### What the task asks
The answer is the set of lines that include "Column", copied from the data below.

Source data:
Column: NIHMS708320-supplement-Supplementary_Table_1.xlsx-SE_signatures-Unnamed_5
Caption: by each factor separately (Extended Data Fig. 1d-f). These SEs significantly overlapped (Fig. 1b,c, **Supplementary Table 1**)
Genes (437): AAK1 ABCB10 ACAD9 ACTN4 ADCY9 ADGRL2 ADK ADRB2 AFF1 AGA AHNAK AKR7A2 ALDH1A3 ALDH2 ANKRD13A ANKRD28 ANKS1A ANXA4 ARF6 ARHGAP4 ARHGDIB ARHGEF18 ARHGEF2 ARID1A ARID1B ARID2 ARL8A ARRB1 ARTN ASF1A ASPH ATG16L1 ATP23 ATP6V1G1 ATP8B4 ATXN1 ATXN10 AZIN1 AZU1 BAHCC1 BARX1 BAZ2B BCL11A BCL2 BCOR BEX1 BLM BMI1 BMP2 BPI BPNT2 BRD2 BSG BTBD3 BUB3 CACNA2D4 CALM1 CAMKK2 CAP1 CAPG CBX3 CBX4 CCDC12 CCDC57 CCR1 CD70 CD83 CDC42EP3 CDK6 CDKN1A CDKN1B CDKN2C CELF2 CEP170 CERK CHD7 CHI3L1 CHST11 CHST13 CIB3 CISH CITED2 CLEC11A CLEC16A CLIC1 CMIP CNOT6L CNTRL COMMD10 COMMD3 COMMD7 COMMD8 COQ2 CPEB2 CPQ CRADD CRISPLD1 CSK CTDSP1 CTSG CXCR4 CXXC5 CYP26B1 CYRIB CYTH4 DACH1 DAD1 DARS1 DAZAP2 DDIT4 DENND2D DENND3 DENND4A DGKZ DHRS9 DIAPH1 DIP2B DIRAS1 DLEU7 DLL1 DNAJC1 DNAJC5B DOCK10 DOT1L DPYSL2 DRC8 DTNBP1 DUSP10 DUSP6 ECHDC1 EEF1A1 ELF2 EMC8 EPB41L3 ERCC1 ERF ERLIN1 ERP29 ESYT2 ETS2 ETV6 EVL EXOC8 F3 FAM78A FANK1 FARSA FASN FGD4 FLI1 FLNB FLT3 FOSL2 FOXP1 FRY FUT4 FYCO1 GAB2 GADD45B GAS7 GCNT1 GET1 GFI1 GIT1 GLIPR1 GNA15 GNAQ GOLPH3 GPR183 GPRC5C GRK2 GSE1 GSN H1-5 H2AC14 H2AC7 H2BC5 H3C12 H4C12 H4C2 H4C9 HAAO HDAC4 HDGF HIP1 HLX HMX2 HNRNPF HNRNPL HNRNPU HOMER3 HOXA10 HRH2 HUS1 ICOSLG ID2 IFNAR2 IFNGR1 IGF2BP2 IGF2BP3 IGF2R IL12A INPP5A INPP5D IQSEC1 IRAK3 IRF1 IRF2BP2 IRF8 IRS2 IRX3 ITGA5 ITGAL IZUMO4 JARID2 JMJD1C JUNB JUND KCNQ3 KIF21B KLF16 KLLN LAIR1 LAT2 LCP1 LLPH LMBRD1 LMNB1 LMO2 LRRC27 LRRFIP1 LST1 LY86 LYST MACROD1 MAP1LC3B2 MAP3K1 MAP3K5 MAT2B MBNL1 MBP MCFD2 MCRIP1 MED13L MEF2C MEF2D MEIS1 MEIS2 METRNL MFHAS1 MICAL2 MPO MRPL33 MRPS23 MS4A7 MUC1 MVB12B MYB MYH9 MYO1F NAA38 NACC2 NCAM2 NCK2 NCOA3 NCOR2 NDUFAF3 NDUFS5 NFKBIL1 NIPBL NKD2 NLRP3 NR3C1 NRROS NUDT7 ONECUT2 ORAI1 OTULINL P2RX7 P2RY2 PAG1 PARP8 PBX3 PDCD4 PDE4A PDLIM1 PDLIM7 PEX14 PGAM1 PHACTR3 PHF10 PHIP PIK3AP1 PITPNC1 PLAC8 PLAU PLCG2 PLEC PLEKHO1 PLXNC1 PLXND1 POLR3F PPARD PPCDC PPFIBP1 PRAM1 PREX1 PRKCB PRKCD PRTN3 PSMD6 PSMG1 PTCD2 PTGER4 PTGES3 PTK2B PTMA PTPN14 PTPN3 PTPRC PXK PYGL RAB27A RAB8A RANBP9 RAP2A RASA3 RASSF2 RBM38 RBPJ RCC1 RCSD1 REEP3 RET RFX2 RILPL2 RNASEH2B RNF220 RNF24 RNFT2 RNLS RP9 RPL10A RPS15A RREB1 RUNX1 RUNX2 RXRA SATB1 SATB2 SCAF11 SCARB1 SELPLG SENP6 SERTAD2 SGSM3 SH2B3 SH3KBP1 SIK1 SIRPA SLA SLC15A4 SLC25A13 SLC25A19 SLC27A3 SLC38A2 SLC39A10 SMAD3 SMYD3 SOCS1 SOCS2 SPEN SPI1 SPN SREBF1 SRGN SSBP4 SSH1 ST3GAL1 STING1 STX10 SYNPO2 TAOK3 TARBP1 TBC1D14 TBC1D23 TBC1D2B TBC1D5 TBCC TBL1XR1 TFAP2A TFB1M TFB2M TFEB THSD7A TMEM121B TNFAIP3 TNPO1 TNRC18 TPD52 TRAPPC9 TRERF1 TRIM13 TRIM27 TRIM8 TRNT1 TTYH3 TXLNB TXNIP UBASH3B UBC UBTF UCK2 USP22 USP31 USP32 USP4 VAC14 VEGFA WBP4 WNK1 XBP1 ZBTB33 ZBTB7A ZC3H12C ZDHHC21 ZEB2 ZFP36 ZIC2 ZMIZ1 ZNF438 ZNF516 ZNF521 ZNF592 ZNF595 ZNRF1 ZSCAN31

Column: NIHMS708320-supplement-Supplementary_Table_1.xlsx-SE_signatures-Unnamed_6
Caption: by each factor separately (Extended Data Fig. 1d-f). These SEs significantly overlapped (Fig. 1b,c, **Supplementary Table 1**)
Genes (241): ACTN4 ADAM8 ADGRL2 ADK AFF1 AGA AHNAK ANXA4 APOLD1 ARHGAP4 ARHGEF2 ARID1A ARID1B ARID2 ARTN ASPH ATP23 ATP6V1G1 ATP8B4 ATXN10 AZIN1 BAHCC1 BARX1 BAZ2B BCL11A BCL2 BCOR BLM BMI1 BPNT2 BRD2 BTBD3 CALM1 CALR CAP1 CBX4 CD70 CD83 CDK6 CDKN1A CDKN2C CELF2 CEP170 CERK CHST11 CHST13 CIMAP1B CISH CITED2 CLEC11A CLIC1 CPEB2 CRADD CSK CTDSP1 CTSG CXXC5 CYRIB CYTH4 DACH1 DAD1 DDIT4 DENND2D DENND3 DGKZ DLL1 DRC8 DTNBP1 DUSP10 DUSP6 EEF1A1 ELF1 ENSA ERLIN1 ESYT2 ETV6 F3 FAM78A FES FLI1 FLT3 FUT4 FYCO1 GADD45B GATAD2A GFI1 GNA15 GNG7 GPR183 GRK2 GSE1 H2BC21 H4C11 H4C13 H4C2 H4C5 H4C9 HAAO HCST HLX HMX2 HNRNPF HNRNPL HNRNPU HOMER3 HOXA10 HSH2D ICOSLG ID2 IGF2BP2 IGF2BP3 IGF2R INPP5A INPP5D IRAK1 IRAK3 IRF2BP2 IRX3 ITGAL IZUMO4 JARID2 JMJD1C JUNB JUND KCNN4 KLF16 LAIR1 LAT2 LCP1 LMNB1 LMO2 LRRC27 LY86 LYST MACROD1 MAP3K1 MAP3K5 MAT2B MBNL1 MBP MEF2C MEF2D MEIS1 METRNL MIDN MRPL33 MS4A14 MYB NAA15 NAA38 NCOR2 NDUFS2 NIPBL P2RX4 P2RY2 PBX3 PCDHGC5 PDCD4 PDCD6 PDE4A PFN1 PGAM1 PGLS PHF10 PIK3AP1 PLCG2 PLEC PLEKHO1 PPCDC PPP1R27 PRKCD PRTN3 PSMG1 PTGES3 PTMA PTPN7 RASA3 RASSF2 RCC1 RCSD1 REEP3 RET RILPL2 RNASEH2B RNFT2 RPS6KB1 RREB1 RUNX1 RUNX2 SATB1 SATB2 SCAMP4 SCARB1 SELPLG SENP6 SERTAD2 SH3BGRL3 SIRPA SLA SLC16A3 SLC25A13 SLC39A10 SMYD3 SOCS2 SPEN SPI1 SREBF1 SRGN SSBP4 SSH1 STING1 STX10 TAOK3 TARBP1 TBC1D2B TBC1D5 TBCC TFEB TIFAB TNF TNPO1 TNRC18 TPCN1 TRIM8 TTYH3 TXN2 TXNIP UBASH3B UBC USP31 USP4 WNK1 XBP1 ZBTB7A ZC3H12C ZEB2 ZFP36 ZIC2 ZMIZ1 ZNF516 ZNF521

### Answer section
Column: NIHMS708320-supplement-Supplementary_Table_1.xlsx-SE_signatures-Unnamed_5
Column: NIHMS708320-supplement-Supplementary_Table_1.xlsx-SE_signatures-Unnamed_6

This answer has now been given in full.